Report, word for word, every line of the material that contains "Synonyms".

##############################

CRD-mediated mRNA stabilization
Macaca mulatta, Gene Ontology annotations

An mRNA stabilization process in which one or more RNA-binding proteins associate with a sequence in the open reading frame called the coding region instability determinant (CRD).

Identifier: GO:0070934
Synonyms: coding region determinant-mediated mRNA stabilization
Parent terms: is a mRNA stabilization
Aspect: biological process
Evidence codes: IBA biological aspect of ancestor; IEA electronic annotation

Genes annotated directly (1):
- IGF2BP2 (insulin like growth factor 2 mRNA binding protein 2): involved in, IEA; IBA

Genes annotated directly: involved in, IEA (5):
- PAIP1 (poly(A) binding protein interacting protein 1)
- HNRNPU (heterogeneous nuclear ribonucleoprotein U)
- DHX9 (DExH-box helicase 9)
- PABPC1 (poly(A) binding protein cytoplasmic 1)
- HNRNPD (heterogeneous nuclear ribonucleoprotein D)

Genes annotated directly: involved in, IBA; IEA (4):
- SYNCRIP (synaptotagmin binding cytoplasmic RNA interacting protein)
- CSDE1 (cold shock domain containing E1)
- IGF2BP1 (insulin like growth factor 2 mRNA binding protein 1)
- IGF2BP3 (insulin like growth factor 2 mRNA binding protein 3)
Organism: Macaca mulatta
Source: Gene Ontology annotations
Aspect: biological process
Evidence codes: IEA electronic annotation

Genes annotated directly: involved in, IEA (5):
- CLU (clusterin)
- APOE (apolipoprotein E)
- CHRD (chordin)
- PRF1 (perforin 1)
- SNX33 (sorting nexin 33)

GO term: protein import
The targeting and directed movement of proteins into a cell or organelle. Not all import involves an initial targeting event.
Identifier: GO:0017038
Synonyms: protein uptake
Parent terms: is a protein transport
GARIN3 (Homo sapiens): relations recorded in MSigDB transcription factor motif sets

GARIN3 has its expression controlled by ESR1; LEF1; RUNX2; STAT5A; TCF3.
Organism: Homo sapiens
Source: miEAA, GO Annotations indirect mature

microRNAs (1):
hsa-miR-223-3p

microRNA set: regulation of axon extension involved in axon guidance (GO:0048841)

##############################

WRITTEN REPLY
Synonyms: coding region determinant-mediated mRNA stabilization
Synonyms: protein uptake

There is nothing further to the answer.